Time and Again
It is Christmas 2024 and ex-SAS operative turned social media celebrity, Hugh “Guts” Stanton (think Bear Grylls), is approached by a secretive group of Cambridge University dons to undertake a journey into the past to change history for the better. Hugh feels he has little purpose in life after the tragic loss of his wife and family, so he is the ideal candidate. Through a gravitational time portal calculated by Sir Isaac Newton three centuries earlier, Hugh finds himself in a cellar in Constantinople in June 1914.
The plan is for him to travel to Sarajevo and kill Serbian assassin, Gavrilo Princep, before he can shoot Archduke Franz Ferdinand of Austria so that World War I doesn’t happen and thus none of the other rotten events of the 20th century that caused the deaths of innocent millions. Just to be doubly sure, Hugh has orders to knock off the war-mongering Kaiser Wilhelm II as well. Will he succeed? What will happen if/when he does?
Naturally, no time travel adventure ever goes smoothly, plus Hugh carries a lot more personal baggage with him than his 21st-century Glock pistol, flak jacket, iPhone and antibiotics. He unwisely draws attention to himself in various ways, including falling for a flirtatious suffragette with a beguiling Irish accent.
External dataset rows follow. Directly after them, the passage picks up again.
Exchange/demand reaction in Providencia burhodogranariea DSM 19968
Subsystem of AGORA2 Providencia burhodogranariea DSM 19968, a genome-scale metabolic model of Providencia burhodogranariea DSM 19968, version 2.01. It holds 176 reactions and 104 genes.
Reactions are grouped by the subsystem they have in other AGORA2 strains.

1. Demand for ATP, Cytosolic (DM_atp_c_)
   ATP + H2O => ADP + H+ + phosphate  (cytoplasm)

2. DNA replication (dreplication)
   => DNA replication  (cytoplasm)
   Genes: OOA_RS13575 and (OOA_RS02895 or OOA_RS14600) and OOA_RS03905 and OOA_RS10510 and OOA_RS17735 and unknown genes and OOA_RS18320 and OOA_RS00675 and OOA_RS05085 and unknown gene and OOA_RS03515 and OOA_RS10955 and OOA_RS19080 and OOA_RS18310 and unknown genes and OOA_RS13935 and unknown gene and OOA_RS13570 and OOA_RS13465 and (OOA_RS04360 or OOA_RS18305)

3. Protein biosynthesis (pbiosynthesis)
   => Protein biosynthesis  (cytoplasm)
   Genes: OOA_RS11365 and OOA_RS19520 and OOA_RS13155 and OOA_RS16475 and OOA_RS07060 and OOA_RS17505 and unknown gene and OOA_RS07340 and OOA_RS00840 and OOA_RS07335 and OOA_RS18070 and OOA_RS07325 and OOA_RS14220 and OOA_RS06530 and OOA_RS13945 and unknown gene and OOA_RS19445 and OOA_RS19500 and OOA_RS19515 and OOA_RS19550 and OOA_RS13150 and OOA_RS17575 and OOA_RS19470 and OOA_RS14560 and OOA_RS19460 and unknown gene and OOA_RS13860 and OOA_RS19555 and OOA_RS19435 and OOA_RS11275 and (OOA_RS18360 or OOA_RS19545) and OOA_RS19570 and OOA_RS17560 and OOA_RS14565 and OOA_RS13470 and OOA_RS02780 and OOA_RS19525 and OOA_RS19495 and OOA_RS19465 and OOA_RS07355 and OOA_RS19530 and OOA_RS09420 and OOA_RS16485 and OOA_RS19440 and OOA_RS18065 and OOA_RS19535 and OOA_RS09775 and unknown gene and OOA_RS02920 and OOA_RS11140 and OOA_RS01775 and OOA_RS03855 and OOA_RS19505 and OOA_RS11510 and (OOA_RS17730 or OOA_RS18365) and OOA_RS19450 and OOA_RS14215 and OOA_RS14180 and OOA_RS14185 and OOA_RS19490 and OOA_RS11130 and OOA_RS19560 and OOA_RS07330 and OOA_RS09165 and OOA_RS14190 and OOA_RS19485 and OOA_RS15915 and (OOA_RS19125 or OOA_RS10500) and OOA_RS19510 and OOA_RS19480 and OOA_RS19600 and OOA_RS06495 and OOA_RS19475 and OOA_RS11280 and OOA_RS11145 and OOA_RS19455 and OOA_RS18300

4. RNA transcription (rtranscription)
   => RNA transcription  (cytoplasm)
   Genes: OOA_RS11345 and unknown gene and OOA_RS19565 and OOA_RS13495 and OOA_RS14175 and OOA_RS14170 and unknown gene and OOA_RS17570 and OOA_RS20205 and OOA_RS13460 and unknown gene and OOA_RS03185 and OOA_RS02230

Boundary reactions, cytoplasm, leaves the system: 4-Hydroxy-benzyl alcohol; 5-deoxyribose; 5-Methylthio-D-ribose.

Boundary reactions, cytoplasm, both ways: 4,5-dihydroxy-2,3-pentanedione; Produced biomass.

Boundary reactions, extracellular, both ways: meso-2,6-Diaminoheptanedioate; (3,4-dihydroxyphenyl)acetate; 3-Hydroxyphenylacetate; 4-Aminobutanoate; 5-Fluorouracil; 7-Aminoclonazepam; L-cysteate(1-); Acetate; Acetaldehyde; N-acetyl-D-glucosamine; Adenine; Adenosine; Adenosylcobalamin; 2-Oxoglutarate; D-alanine; L-alanyl-L-aspartate; L-alanyl-L-glutamine; L-alanyl-L-glutamate; L-alanylglycine; L-alanyl-L-histidine; L-alanyl-L-leucine; L-alanyl-L-threonine; Allantoin; 7-Amino Nitrozepam; L-arabinose; Arbutin; L-arginine; arsenite; arsenate; L-aspartate; butanesulfonate; benzoate; Benzamide; calcium(2+); Cob(I)alamin; Cob(II)alamin; Cadmium; L-cysteinylglycine; Chloramphenicol; Choline; Citrate; Chloride; Carbon dioxide; Co2+; cytosine; Cu2+; L-cysteine; Cytidine; Clonazepam; 2-deoxyadenosine; Deoxycytidine; Gemcitabine; 2,2-Difluorodeoxyuridine; Deoxyguanosine; Deoxyinosine; 2-deoxy-D-ribose; Deoxyuridine; ethanesulfonate; Ethanol; 5-Fluorocytosine; Fe2+; Fe3+; Formate; D-Fructose; Fumarate; D-Galactose; galactitol; D-Galacturonate; D-Glucosamine; glycolaldehyde; D-glucose; D-glucuronate; L-glutamate; Glycine; Glycyl-L-asparagine; Glycyl-L-aspartate; glycine betaine; Glycerol; Glycerol 3-phosphate; Gly-Cys; Glycyl-L-glutamine; Glycyl-L-glutamate; Glycylleucine; Glycyl-L-methionine; Glycylphenylalanine; Glycylproline; Glycyl-L-tyrosine; proton; Water; Hexadecanoate (n-C16:0); hexanesulfonate; Hg2+; Hypoxanthine; L-isoleucine; Indole; myo-inositol; Inosine; Isethionic acid; potassium; D-lactate; L-leucine; L-lysine; L-malate; Maltose; D-Mannose; D-Methionine; L-methionine; L-methionyl-L-alanine; L-methionine-R-sulfoxide; L-Methionine Sulfoxide; magnesium; Mn2+; D-Mannitol; 3-(n-Morpholino)Propanesulfonic Acid; Menaquinone 8; methanesulfonate; Sodium; Nicotinate; Nitrosochloramphenicol; Ammonium; NMN; Nitrite; Nitrate; Nitrazepam, Benzalin, Neozepam; O2; octadecanoate (n-C18:0); Ornithine; oxalate(2-); Lead; L-phenylalanine; Protoheme; hydrogenphosphate; (R)-Pantothenate; Diphosphate; Phenylpropanoate; L-proline; Putrescine; Pyruvate; Ubiquinone-8; R406; R788 (Fostamatinib); D-ribose; Salicin; D-glucitol; D-serine; L-serine; Siroheme; sulfate; Spermidine; Succinate.

Boundary reactions, extracellular, both ways: Sucrose; sulfoacetate; Taurine; Thiamin; Thymidine; Trehalose; L-tryptophan; thiosulfate(2-); tetradecanoate (n-C14:0); L-tyrosine; uracil; Uridine; L-valine; Xanthine; xanthosine; aldehydo-D-xylose; Zinc.

Genes: OOA_RS13575, OOA_RS02895, OOA_RS14600, OOA_RS03905, OOA_RS10510, OOA_RS17735, OOA_RS18320, OOA_RS00675, OOA_RS05085, OOA_RS03515, OOA_RS10955, OOA_RS19080, OOA_RS18310, OOA_RS13935, OOA_RS13570, OOA_RS13465, OOA_RS04360, OOA_RS18305, OOA_RS11365, OOA_RS19520, OOA_RS13155, OOA_RS16475, OOA_RS07060, OOA_RS17505, OOA_RS07340, OOA_RS00840, OOA_RS07335, OOA_RS18070, OOA_RS07325, OOA_RS14220, OOA_RS06530, OOA_RS13945, OOA_RS19445, OOA_RS19500, OOA_RS19515, OOA_RS19550, OOA_RS13150, OOA_RS17575, OOA_RS19470, OOA_RS14560, OOA_RS19460, OOA_RS13860, OOA_RS19555, OOA_RS19435, OOA_RS11275, OOA_RS18360, OOA_RS19545, OOA_RS19570, OOA_RS17560, OOA_RS14565, OOA_RS13470, OOA_RS02780, OOA_RS19525, OOA_RS19495, OOA_RS19465, OOA_RS07355, OOA_RS19530, OOA_RS09420, OOA_RS16485, OOA_RS19440, OOA_RS18065, OOA_RS19535, OOA_RS09775, OOA_RS02920, OOA_RS11140, OOA_RS01775, OOA_RS03855, OOA_RS19505, OOA_RS11510, OOA_RS17730, OOA_RS18365, OOA_RS19450, OOA_RS14215, OOA_RS14180, OOA_RS14185, OOA_RS19490, OOA_RS11130, OOA_RS19560, OOA_RS07330, OOA_RS09165, OOA_RS14190, OOA_RS19485, OOA_RS15915, OOA_RS19125, OOA_RS10500, OOA_RS19510, OOA_RS19480, OOA_RS19600, OOA_RS06495, OOA_RS19475, OOA_RS11280, OOA_RS11145, OOA_RS19455, OOA_RS18300, OOA_RS11345, OOA_RS19565, OOA_RS13495, OOA_RS14175, OOA_RS14170, OOA_RS17570, OOA_RS20205, OOA_RS13460, OOA_RS03185, OOA_RS02230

The description of life in Europe prior to World War I is historically convincing, and the plot is well devised. There’s an end twist, and the usual dystopian issues that arise whenever someone messes with the space-time continuum. The first half is more amusing and exhilarating than the second, but this isn’t the kind of book you linger over or investigate in depth; it’s best to just curl up and enjoy the cracking ride.